**DIRECTIONS:**
Repeat the stretch of entries below from the line with "Flavonoid biosynthesis - Olea" through the line with "[Flavonoid biosynthesis, naringenin". Include both ends and add nothing.
START SOURCE DATA
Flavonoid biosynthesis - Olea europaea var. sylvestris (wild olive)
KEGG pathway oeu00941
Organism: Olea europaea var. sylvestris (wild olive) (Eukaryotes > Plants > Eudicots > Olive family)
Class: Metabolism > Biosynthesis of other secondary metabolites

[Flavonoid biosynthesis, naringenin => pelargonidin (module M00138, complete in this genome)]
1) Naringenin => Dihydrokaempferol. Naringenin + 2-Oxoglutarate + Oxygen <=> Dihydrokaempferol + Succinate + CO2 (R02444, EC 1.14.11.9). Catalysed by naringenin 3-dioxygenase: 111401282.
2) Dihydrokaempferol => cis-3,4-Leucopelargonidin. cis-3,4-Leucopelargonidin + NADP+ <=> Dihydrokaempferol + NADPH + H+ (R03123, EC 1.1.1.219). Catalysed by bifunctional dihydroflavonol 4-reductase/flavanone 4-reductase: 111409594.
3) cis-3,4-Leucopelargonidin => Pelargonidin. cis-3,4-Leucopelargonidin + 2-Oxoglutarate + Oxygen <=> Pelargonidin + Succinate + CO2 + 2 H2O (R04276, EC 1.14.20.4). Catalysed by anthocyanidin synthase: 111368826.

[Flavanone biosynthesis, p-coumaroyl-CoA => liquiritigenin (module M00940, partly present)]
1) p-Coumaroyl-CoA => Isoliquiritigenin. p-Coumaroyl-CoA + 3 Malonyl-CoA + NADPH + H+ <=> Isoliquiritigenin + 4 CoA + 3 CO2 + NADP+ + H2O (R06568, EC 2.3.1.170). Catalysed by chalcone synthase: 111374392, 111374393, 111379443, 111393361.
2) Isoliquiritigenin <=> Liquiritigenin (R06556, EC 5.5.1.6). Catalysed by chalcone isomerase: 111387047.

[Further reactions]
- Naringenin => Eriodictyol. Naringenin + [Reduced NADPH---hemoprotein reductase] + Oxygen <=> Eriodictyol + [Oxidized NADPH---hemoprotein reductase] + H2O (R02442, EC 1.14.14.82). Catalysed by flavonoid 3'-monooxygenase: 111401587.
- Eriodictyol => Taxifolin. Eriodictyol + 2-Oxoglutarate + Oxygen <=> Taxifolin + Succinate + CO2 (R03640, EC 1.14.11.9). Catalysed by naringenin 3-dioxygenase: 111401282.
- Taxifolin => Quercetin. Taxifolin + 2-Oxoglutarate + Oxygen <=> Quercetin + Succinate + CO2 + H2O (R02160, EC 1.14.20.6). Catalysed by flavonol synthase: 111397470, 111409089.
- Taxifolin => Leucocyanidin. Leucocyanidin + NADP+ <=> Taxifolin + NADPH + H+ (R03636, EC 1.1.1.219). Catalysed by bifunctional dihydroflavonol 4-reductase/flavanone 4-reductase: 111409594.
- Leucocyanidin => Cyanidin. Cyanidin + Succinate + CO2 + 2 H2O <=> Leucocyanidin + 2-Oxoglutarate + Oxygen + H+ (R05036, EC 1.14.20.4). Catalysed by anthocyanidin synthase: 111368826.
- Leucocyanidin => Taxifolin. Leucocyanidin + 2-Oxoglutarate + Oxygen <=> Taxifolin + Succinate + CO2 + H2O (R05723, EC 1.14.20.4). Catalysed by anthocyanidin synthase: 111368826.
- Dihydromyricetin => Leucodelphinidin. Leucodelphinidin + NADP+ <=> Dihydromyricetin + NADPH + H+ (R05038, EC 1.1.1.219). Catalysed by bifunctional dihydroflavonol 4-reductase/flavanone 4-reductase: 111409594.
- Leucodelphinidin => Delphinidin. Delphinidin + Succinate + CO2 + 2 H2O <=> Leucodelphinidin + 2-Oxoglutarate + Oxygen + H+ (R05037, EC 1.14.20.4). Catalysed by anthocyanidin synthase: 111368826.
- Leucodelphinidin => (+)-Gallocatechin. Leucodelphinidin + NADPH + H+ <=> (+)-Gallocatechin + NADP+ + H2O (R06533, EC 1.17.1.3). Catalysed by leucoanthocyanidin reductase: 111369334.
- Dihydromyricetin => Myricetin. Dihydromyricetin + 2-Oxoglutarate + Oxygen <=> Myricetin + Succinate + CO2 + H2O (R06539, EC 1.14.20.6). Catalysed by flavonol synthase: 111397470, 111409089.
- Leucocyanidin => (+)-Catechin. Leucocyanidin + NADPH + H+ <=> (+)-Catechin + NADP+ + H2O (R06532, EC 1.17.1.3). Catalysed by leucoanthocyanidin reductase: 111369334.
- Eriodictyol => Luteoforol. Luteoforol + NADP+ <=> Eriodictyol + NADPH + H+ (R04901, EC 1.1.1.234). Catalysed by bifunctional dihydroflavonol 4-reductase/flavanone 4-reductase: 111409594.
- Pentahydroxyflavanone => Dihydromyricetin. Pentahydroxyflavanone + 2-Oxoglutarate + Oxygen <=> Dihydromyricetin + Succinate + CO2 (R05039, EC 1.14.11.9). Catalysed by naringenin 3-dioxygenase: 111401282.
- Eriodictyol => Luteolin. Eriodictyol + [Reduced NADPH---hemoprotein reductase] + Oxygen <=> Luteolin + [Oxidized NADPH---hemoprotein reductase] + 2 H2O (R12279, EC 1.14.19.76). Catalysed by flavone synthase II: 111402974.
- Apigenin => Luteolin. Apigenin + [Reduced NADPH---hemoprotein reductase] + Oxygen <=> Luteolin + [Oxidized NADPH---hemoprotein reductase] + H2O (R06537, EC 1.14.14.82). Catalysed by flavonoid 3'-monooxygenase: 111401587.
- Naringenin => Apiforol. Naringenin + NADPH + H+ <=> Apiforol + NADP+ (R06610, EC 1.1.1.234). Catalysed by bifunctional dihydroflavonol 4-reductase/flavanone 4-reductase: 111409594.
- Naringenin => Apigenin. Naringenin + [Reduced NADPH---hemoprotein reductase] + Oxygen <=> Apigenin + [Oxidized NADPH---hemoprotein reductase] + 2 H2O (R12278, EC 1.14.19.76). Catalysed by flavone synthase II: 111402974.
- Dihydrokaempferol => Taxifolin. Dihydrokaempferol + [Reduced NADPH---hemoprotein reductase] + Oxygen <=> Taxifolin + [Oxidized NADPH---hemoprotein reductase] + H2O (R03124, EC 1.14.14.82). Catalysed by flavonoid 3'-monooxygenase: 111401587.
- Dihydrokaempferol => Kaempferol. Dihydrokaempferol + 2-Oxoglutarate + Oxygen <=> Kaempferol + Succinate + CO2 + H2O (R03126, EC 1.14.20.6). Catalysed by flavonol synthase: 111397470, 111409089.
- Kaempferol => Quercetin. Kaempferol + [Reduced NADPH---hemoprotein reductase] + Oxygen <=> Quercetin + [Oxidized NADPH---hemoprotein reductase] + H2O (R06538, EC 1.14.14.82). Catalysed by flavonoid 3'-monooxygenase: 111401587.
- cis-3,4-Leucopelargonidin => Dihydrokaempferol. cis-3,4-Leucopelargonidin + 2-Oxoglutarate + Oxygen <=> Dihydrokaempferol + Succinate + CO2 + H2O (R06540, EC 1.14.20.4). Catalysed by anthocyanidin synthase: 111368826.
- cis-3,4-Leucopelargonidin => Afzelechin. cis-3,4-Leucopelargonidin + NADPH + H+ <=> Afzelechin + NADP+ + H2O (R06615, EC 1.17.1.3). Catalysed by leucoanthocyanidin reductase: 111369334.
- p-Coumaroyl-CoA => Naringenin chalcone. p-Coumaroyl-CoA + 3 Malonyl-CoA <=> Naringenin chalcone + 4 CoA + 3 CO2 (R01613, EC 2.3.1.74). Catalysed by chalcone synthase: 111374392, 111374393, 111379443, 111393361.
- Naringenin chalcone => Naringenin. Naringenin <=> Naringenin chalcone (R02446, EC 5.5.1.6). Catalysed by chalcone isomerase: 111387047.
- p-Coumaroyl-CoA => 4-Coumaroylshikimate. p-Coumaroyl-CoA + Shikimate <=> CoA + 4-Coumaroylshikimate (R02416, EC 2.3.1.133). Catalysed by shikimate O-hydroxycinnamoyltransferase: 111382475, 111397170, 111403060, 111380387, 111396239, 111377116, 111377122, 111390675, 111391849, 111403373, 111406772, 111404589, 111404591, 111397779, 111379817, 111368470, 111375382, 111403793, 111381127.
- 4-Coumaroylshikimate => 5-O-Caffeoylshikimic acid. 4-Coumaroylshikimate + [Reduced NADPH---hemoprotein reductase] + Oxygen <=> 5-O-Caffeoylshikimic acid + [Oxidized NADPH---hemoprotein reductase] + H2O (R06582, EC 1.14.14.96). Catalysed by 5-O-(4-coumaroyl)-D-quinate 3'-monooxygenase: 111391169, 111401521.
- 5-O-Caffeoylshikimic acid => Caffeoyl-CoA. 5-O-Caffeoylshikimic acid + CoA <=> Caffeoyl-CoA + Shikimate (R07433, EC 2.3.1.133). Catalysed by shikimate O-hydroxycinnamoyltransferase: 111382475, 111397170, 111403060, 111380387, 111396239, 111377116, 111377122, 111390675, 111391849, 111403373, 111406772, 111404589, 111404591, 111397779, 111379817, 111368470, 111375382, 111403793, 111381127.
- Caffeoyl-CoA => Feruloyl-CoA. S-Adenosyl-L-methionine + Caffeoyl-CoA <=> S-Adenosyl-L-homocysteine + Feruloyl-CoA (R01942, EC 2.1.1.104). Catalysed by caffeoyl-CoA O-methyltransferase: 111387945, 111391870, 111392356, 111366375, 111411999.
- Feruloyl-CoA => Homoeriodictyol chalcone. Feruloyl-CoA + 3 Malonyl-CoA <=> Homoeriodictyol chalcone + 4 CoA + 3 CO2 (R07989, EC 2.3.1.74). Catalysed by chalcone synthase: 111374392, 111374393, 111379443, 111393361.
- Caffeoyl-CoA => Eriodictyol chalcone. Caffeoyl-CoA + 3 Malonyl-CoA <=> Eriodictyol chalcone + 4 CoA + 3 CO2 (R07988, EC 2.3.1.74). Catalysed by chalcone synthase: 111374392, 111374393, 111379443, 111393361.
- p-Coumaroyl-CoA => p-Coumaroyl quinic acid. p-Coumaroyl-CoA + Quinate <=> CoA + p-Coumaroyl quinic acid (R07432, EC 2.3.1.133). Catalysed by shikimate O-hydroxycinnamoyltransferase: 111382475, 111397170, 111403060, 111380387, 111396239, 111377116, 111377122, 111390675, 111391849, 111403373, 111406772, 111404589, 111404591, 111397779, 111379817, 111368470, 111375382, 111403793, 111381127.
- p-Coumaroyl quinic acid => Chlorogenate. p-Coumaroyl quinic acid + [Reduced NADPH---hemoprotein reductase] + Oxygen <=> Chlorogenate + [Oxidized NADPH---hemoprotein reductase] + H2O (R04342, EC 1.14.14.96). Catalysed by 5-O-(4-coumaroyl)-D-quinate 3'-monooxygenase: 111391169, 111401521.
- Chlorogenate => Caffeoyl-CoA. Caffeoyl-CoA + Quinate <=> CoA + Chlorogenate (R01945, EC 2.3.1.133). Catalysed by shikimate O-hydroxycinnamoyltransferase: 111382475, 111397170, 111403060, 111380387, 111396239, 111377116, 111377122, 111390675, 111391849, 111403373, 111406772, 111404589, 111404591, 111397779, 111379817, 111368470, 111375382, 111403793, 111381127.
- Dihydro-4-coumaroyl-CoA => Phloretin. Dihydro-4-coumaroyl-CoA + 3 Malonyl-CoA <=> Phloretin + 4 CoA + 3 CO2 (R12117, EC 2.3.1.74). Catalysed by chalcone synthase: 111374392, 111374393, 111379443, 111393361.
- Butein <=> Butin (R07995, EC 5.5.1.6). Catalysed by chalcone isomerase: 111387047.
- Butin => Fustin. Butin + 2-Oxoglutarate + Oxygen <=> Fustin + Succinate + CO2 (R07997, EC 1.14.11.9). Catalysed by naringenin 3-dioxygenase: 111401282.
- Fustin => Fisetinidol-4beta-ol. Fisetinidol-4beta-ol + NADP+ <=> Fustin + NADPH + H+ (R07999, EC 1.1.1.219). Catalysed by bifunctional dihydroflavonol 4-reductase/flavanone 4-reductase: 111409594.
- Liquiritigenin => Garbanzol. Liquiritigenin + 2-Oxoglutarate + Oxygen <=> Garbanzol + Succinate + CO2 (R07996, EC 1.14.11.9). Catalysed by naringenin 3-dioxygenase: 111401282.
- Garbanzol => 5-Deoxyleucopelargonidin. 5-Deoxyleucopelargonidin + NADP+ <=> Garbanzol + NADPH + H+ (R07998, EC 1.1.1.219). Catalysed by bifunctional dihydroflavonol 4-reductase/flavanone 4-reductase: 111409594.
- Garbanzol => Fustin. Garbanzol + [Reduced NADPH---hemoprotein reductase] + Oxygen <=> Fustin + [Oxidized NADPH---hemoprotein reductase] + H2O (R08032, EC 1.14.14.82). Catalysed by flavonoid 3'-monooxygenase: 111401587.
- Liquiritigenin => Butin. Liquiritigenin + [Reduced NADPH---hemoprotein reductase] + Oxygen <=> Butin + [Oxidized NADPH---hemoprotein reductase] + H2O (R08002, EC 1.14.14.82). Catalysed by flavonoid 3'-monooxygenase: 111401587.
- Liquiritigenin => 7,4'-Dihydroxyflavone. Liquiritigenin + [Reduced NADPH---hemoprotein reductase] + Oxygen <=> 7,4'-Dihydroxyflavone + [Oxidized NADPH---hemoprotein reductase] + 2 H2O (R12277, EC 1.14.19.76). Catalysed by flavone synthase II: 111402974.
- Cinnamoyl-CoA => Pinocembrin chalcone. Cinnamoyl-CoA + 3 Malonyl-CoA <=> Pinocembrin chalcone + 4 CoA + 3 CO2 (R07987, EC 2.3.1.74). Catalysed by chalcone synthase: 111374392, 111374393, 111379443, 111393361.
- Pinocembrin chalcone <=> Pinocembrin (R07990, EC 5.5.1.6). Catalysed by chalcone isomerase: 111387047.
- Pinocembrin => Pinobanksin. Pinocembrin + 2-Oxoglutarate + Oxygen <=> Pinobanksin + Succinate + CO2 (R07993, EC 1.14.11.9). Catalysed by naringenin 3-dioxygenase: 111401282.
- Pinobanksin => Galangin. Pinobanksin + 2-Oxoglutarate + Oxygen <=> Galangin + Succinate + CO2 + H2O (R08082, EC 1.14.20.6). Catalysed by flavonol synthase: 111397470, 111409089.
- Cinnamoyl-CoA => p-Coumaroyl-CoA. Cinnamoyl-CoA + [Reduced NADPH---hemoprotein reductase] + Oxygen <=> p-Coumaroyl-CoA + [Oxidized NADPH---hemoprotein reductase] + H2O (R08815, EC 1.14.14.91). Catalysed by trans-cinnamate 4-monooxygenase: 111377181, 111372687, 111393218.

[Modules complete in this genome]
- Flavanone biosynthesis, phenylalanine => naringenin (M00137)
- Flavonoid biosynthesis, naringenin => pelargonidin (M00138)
END SOURCE DATA
START SOURCE DATA
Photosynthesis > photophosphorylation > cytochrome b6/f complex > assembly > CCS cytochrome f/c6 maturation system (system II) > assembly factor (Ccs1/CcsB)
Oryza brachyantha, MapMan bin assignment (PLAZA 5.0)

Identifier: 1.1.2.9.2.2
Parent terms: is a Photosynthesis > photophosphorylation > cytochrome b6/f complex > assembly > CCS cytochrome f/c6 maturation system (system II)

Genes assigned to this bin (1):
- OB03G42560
END SOURCE DATA
START SOURCE DATA
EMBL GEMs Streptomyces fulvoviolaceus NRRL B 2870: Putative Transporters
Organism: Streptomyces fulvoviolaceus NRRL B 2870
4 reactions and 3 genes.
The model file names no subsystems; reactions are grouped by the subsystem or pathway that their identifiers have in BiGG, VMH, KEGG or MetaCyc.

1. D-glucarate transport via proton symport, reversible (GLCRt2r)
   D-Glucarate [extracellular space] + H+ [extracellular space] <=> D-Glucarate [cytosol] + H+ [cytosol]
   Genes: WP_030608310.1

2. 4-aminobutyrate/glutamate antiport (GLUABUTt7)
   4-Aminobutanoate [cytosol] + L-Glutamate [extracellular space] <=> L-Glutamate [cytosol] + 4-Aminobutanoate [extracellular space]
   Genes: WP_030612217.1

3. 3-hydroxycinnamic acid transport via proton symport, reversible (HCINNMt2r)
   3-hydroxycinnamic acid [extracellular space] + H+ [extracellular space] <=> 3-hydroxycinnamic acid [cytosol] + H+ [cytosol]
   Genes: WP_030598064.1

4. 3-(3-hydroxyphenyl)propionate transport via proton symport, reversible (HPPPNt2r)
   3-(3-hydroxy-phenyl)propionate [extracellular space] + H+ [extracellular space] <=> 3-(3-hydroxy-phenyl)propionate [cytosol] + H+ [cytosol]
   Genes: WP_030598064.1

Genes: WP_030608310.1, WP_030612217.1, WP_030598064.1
END SOURCE DATA
**EXERCISE OUTPUT:**
Flavonoid biosynthesis - Olea europaea var. sylvestris (wild olive)
KEGG pathway oeu00941
Organism: Olea europaea var. sylvestris (wild olive) (Eukaryotes > Plants > Eudicots > Olive family)
Class: Metabolism > Biosynthesis of other secondary metabolites

[Flavonoid biosynthesis, naringenin => pelargonidin (module M00138, complete in this genome)]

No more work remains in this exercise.